Islândia: lição de democracia à Europa ‘austera’ – parte 5.

Sigrídur: “A nova Constituição islandesa estabelece que 97% dos recursos naturais são propriedade da nação. Não do estado: eles não podem ser vendidos” No dia 20 de outubro a Islândia […]

Sigrídur: “A nova Constituição islandesa estabelece que 97% dos recursos naturais são propriedade da nação. Não do estado: eles não podem ser vendidos”

No dia 20 de outubro a Islândia realizou um plebiscito sobre seu novo projeto de Constituição, num processo aberto pelos desdobramentos da crise financeira de 2008, que devastou o país.

A Constituição islandesa datava de 1944, quando foi proclamada sua independência da Dinamarca. Já se discutira no Parlamento e fora dele sobre a necessidade de revisá-la. A crise precipitou a decisão.

O procedimento, antes descrito (v. parte 1 desta série) aqui, foi dos mais originais. Primeiro, se escolheu uma grande Assembleia Constituinte, com 1.500 participantes, que delineou as balizas conceituais do novo projeto. Depois escolheu-se uma Comissão de 25 cidadãos independentes, sem vínculos partidários, que redigiram o corpo da Constituição. Este foi levado ao Parlamento, que encaminhou o plebiscito. Este, por sua vez, consagrou a proposta como base para a nova Constituição, que o Parlamento deverá votar.

Conversamos com a deputada Sigrídur Ingadóttir, da Aliança Social-Democrata, que apoia o novo governo,  sobre a proposta e o procedimento.

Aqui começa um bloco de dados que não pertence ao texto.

[Cobalamin biosynthesis, cobyrinate a,c-diamide => cobalamin (module M00122, complete in this genome)]
1) Cob(II)yrinate a,c diamide => Adenosyl cobyrinate a,c diamide. 2 ATP + 2 Cob(II)yrinate a,c diamide + [Reduced NADPH---hemoprotein reductase] <=> 2 Triphosphate + 2 Adenosyl cobyrinate a,c diamide + [Oxidized NADPH---hemoprotein reductase] (R12184, EC 2.5.1.17). Catalysed by cob(I)alamin adenosyltransferase: CDVA01_1734; cob(I)alamin adenosyltransferase: CDVA01_1372.
2) Adenosyl cobyrinate a,c diamide => Adenosyl cobyrinate hexaamide. Adenosyl cobyrinate a,c diamide + 4 L-Glutamine + 4 ATP + 4 H2O <=> Adenosyl cobyrinate hexaamide + 4 L-Glutamate + 4 Orthophosphate + 4 ADP (R05225, EC 6.3.5.10). Catalysed by adenosylcobyric acid synthase: cobQ (CDVA01_1378).
3) Adenosyl cobyrinate hexaamide => Adenosyl cobinamide. ATP + Adenosyl cobyrinate hexaamide + (R)-1-Aminopropan-2-ol <=> ADP + Orthophosphate + Adenosyl cobinamide (R07302, EC 6.3.1.10). Catalysed by adenosylcobinamide-phosphate synthase: CDVA01_1545.
4) Adenosyl cobinamide => Adenosyl cobinamide phosphate. Adenosyl cobinamide + ATP <=> Adenosyl cobinamide phosphate + ADP (R05221, EC 2.7.1.156). Catalysed by adenosylcobinamide kinase / adenosylcobinamide-phosphate guanylyltransferase: cobU (CDVA01_1506). Alternatively: Adenosyl cobinamide + GTP <=> Adenosyl cobinamide phosphate + GDP (R06558, EC 2.7.1.156). Catalysed by adenosylcobinamide kinase / adenosylcobinamide-phosphate guanylyltransferase: cobU.
- Alternative to steps 3-4: Adenosyl cobyrinate hexaamide => Adenosyl cobinamide phosphate. Adenosyl cobyrinate hexaamide + D-1-Aminopropan-2-ol O-phosphate + ATP <=> Adenosyl cobinamide phosphate + ADP + Orthophosphate (R06529, EC 6.3.1.10). Catalysed by adenosylcobinamide-phosphate synthase: CDVA01_1545.
5) Adenosyl cobinamide phosphate => Adenosine-GDP-cobinamide. Adenosyl cobinamide phosphate + GTP <=> Adenosine-GDP-cobinamide + Diphosphate (R05222, EC 2.7.7.62). Catalysed by adenosylcobinamide kinase / adenosylcobinamide-phosphate guanylyltransferase: cobU.
6) New starting compound: Dimethylbenzimidazole => N1-(5-Phospho-alpha-D-ribosyl)-5,6-dimethylbenzimidazole. Nicotinate D-ribonucleotide + Dimethylbenzimidazole <=> Nicotinate + N1-(5-Phospho-alpha-D-ribosyl)-5,6-dimethylbenzimidazole + H+ (R04148, EC 2.4.2.21). Catalysed by nicotinate-nucleotide--dimethylbenzimidazole phosphoribosyltransferase: cobT (CDVA01_1507).
7) N1-(5-Phospho-alpha-D-ribosyl)-5,6-dimethylbenzimidazole => alpha-Ribazole. N1-(5-Phospho-alpha-D-ribosyl)-5,6-dimethylbenzimidazole + H2O <=> alpha-Ribazole + Orthophosphate (R04594, EC 3.1.3.73). Catalysed by ribonuclease H / adenosylcobalamin/alpha-ribazole phosphatase: rnhA (CDVA01_1538).
8) Adenosine-GDP-cobinamide + alpha-Ribazole => Cobamide coenzyme. Cobamide coenzyme + GMP <=> Adenosine-GDP-cobinamide + alpha-Ribazole (R05223, EC 2.7.8.26). Catalysed by adenosylcobinamide-GDP ribazoletransferase: cobS (CDVA01_1508).

[Heme biosynthesis, bacteria, glutamyl-tRNA => coproporphyrin III => heme (module M00926, complete in this genome)]
1) L-Glutamyl-tRNA(Glu) => (S)-4-Amino-5-oxopentanoate. L-Glutamyl-tRNA(Glu) + NADPH + H+ <=> (S)-4-Amino-5-oxopentanoate + tRNA(Glu) + NADP+ (R04109, EC 1.2.1.70). Catalysed by glutamyl-tRNA reductase: hemA (CDVA01_0294).
2) (S)-4-Amino-5-oxopentanoate => 5-Aminolevulinate. 5-Aminolevulinate <=> (S)-4-Amino-5-oxopentanoate (R02272, EC 5.4.3.8). Catalysed by glutamate-1-semialdehyde 2,1-aminomutase: hemL (CDVA01_0303).
3) 5-Aminolevulinate => Porphobilinogen. 2 5-Aminolevulinate <=> Porphobilinogen + 2 H2O (R00036, EC 4.2.1.24). Catalysed by porphobilinogen synthase: hemB (CDVA01_0297).
4) Porphobilinogen => Hydroxymethylbilane. 4 Porphobilinogen + H2O <=> Hydroxymethylbilane + 4 Ammonia (R00084, EC 2.5.1.61). Catalysed by hydroxymethylbilane synthase: hemC (CDVA01_0295).
5) Hydroxymethylbilane => Uroporphyrinogen III. Hydroxymethylbilane <=> Uroporphyrinogen III + H2O (R03165, EC 4.2.1.75). Catalysed by uroporphyrinogen III methyltransferase / synthase: hemD (CDVA01_0296).
6) Uroporphyrinogen III => Coproporphyrinogen III. Uroporphyrinogen III <=> Coproporphyrinogen III + 4 CO2 (R03197, EC 4.1.1.37). Catalysed by uroporphyrinogen decarboxylase: hemE (CDVA01_0301).
7) Coproporphyrinogen III => Coproporphyrin III. Coproporphyrinogen III + 3 Oxygen <=> Coproporphyrin III + 3 Hydrogen peroxide (R04178, EC 1.3.3.15). Catalysed by protoporphyrinogen/coproporphyrinogen III oxidase: hemG (CDVA01_0302).
8) Coproporphyrin III => Fe-coproporphyrin III. Fe-coproporphyrin III + 2 H+ <=> Coproporphyrin III + Fe2+ (R11329, EC 4.99.1.9). Catalysed by protoporphyrin/coproporphyrin ferrochelatase: hemH (CDVA01_1151).
9) Fe-coproporphyrin III => Heme. Fe-coproporphyrin III + 2 Hydrogen peroxide <=> Heme + 2 CO2 + 4 H2O (R11522, EC 1.3.98.5). Catalysed by hydrogen peroxide-dependent heme synthase: CDVA01_1279.

[Coenzyme A biosynthesis, pantothenate => CoA (module M00120, complete in this genome)]
1) Pantothenate => D-4'-Phosphopantothenate. ATP + Pantothenate <=> ADP + D-4'-Phosphopantothenate (R03018, EC 2.7.1.33). Catalysed by type I pantothenate kinase: coaA (CDVA01_0804).
2) D-4'-Phosphopantothenate => (R)-4'-Phosphopantothenoyl-L-cysteine. CTP + D-4'-Phosphopantothenate + L-Cysteine <=> CMP + Diphosphate + (R)-4'-Phosphopantothenoyl-L-cysteine (R04231, EC 6.3.2.5). Catalysed by phosphopantothenoylcysteine decarboxylase / phosphopantothenate---cysteine ligase: dfp (CDVA01_1195).
3) (R)-4'-Phosphopantothenoyl-L-cysteine => Pantetheine 4'-phosphate. (R)-4'-Phosphopantothenoyl-L-cysteine <=> Pantetheine 4'-phosphate + CO2 (R03269, EC 4.1.1.36). Catalysed by phosphopantothenoylcysteine decarboxylase / phosphopantothenate---cysteine ligase: dfp.
4) Pantetheine 4'-phosphate => Dephospho-CoA. ATP + Pantetheine 4'-phosphate <=> Diphosphate + Dephospho-CoA (R03035, EC 2.7.7.3). Catalysed by pantetheine-phosphate adenylyltransferase: coaD (CDVA01_1012).
5) Dephospho-CoA => CoA. ATP + Dephospho-CoA <=> ADP + CoA (R00130, EC 2.7.1.24). Catalysed by dephospho-CoA kinase: coaE (CDVA01_1024).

A deputada ressaltou que o processo foi muito amplo e participativo. “O referendo foi consultivo, não decisório”, disse ela. “Mas é um guia para o Parlamento. Os dois partidos do governo estão a favor da nova constituição, junto com um partido da oposição. Há um partido mais conservador completamente contra ela, enquanto há ainda um partido oposicionista que parece querer colaborar com o governo. Há ajustes técnicos a fazer, e o Parlamento terá a última palavra. Mas dois terços dos votantes no referendo se declararam a favor da proposta, e isso não pode ser ignorado.”

Sigrídur Prosseguiu: “A nova Constituição não é, digamos, revolucionária. Aumentou, é certo, o capítulo dos direitos humanos. Mas, por exemplo, o Parlamento continua sendo o fórum legal mais importante. Mas há mudanças: antes, quem vivia na área da capital tinha seu voto com o valor da metade de quem vivia fora dela. Agora, vai valer o princípio de um eleitor, um voto, por igual para todos. Há um avanço democrático, portanto. Outra mudança se deu quanto aos recursos naturais. Só 3% deles são propriedade privada. E a nova constituição estabelece que os 97% restantes são propriedade da nação. Não do Estado: eles não podem ser vendidos, por exemplo. Quem quiser explorá-los privadamente vai ter de pagar preços de mercado. Outra novidade importante é que agora um certo número de cidadãos podera requerer plebiscitos nacionais. Aumentará, portanto, a democracia direta”.

Perguntei à deputada se isto não se chocava com a vontade manifesta de seu partido a favor da entrada da Islândia definitivamente na União Europeia (UE). Fiz ver, por exemplo, que a proposta de realização de um plebiscito na Grécia sobre o plano de austeridade que estava sendo proposta pela União Europeia ao governo de Atenas custara o governo ao primeiro ministro Yorgios Papandreou, forçado a se demitir por pressão de Bruxelas, Frankfurt, Paris (então com Nicholas Sarkozy no governo) e Berlim. Também argumentei que a proposta de nacionalização dos recursos naturais, aprovada no plebiscito islandês, ia contra toda a ortodoxia defendida e hegemônica na União Europeia e no próprio Parlamento Europeu, sustentada inclusive pelos partidos da Social Democracia e os Verdes.

A deputada contra-argumentou que a UE é uma proposta importante demais para ficar prisioneira de governos circunstanciais, que estes podem mudar, e citou o caso da eleição de François Hollande na França, que desbalançou a hegemonia ortodoxa. Concordei, lembrando que a UE era uma proposta promissora num espaço geográfico e político que tivera uma guerra de proporção continental, senão mundial, a cada duas gerações, desde o Renascimento, senão antes.

Mas concluí a conversa teimando na ideia de que a lição democrática da Islândia ia na contramão das correntes hegemônicas na Europa.

Concluí, modo de dizer. Porque a conversa prosseguiu – mas sobre o Brasil, nossa história recente, a presidenta Dilma Rousseff, pelo que e por quem a deputada tinha grande curiosidade.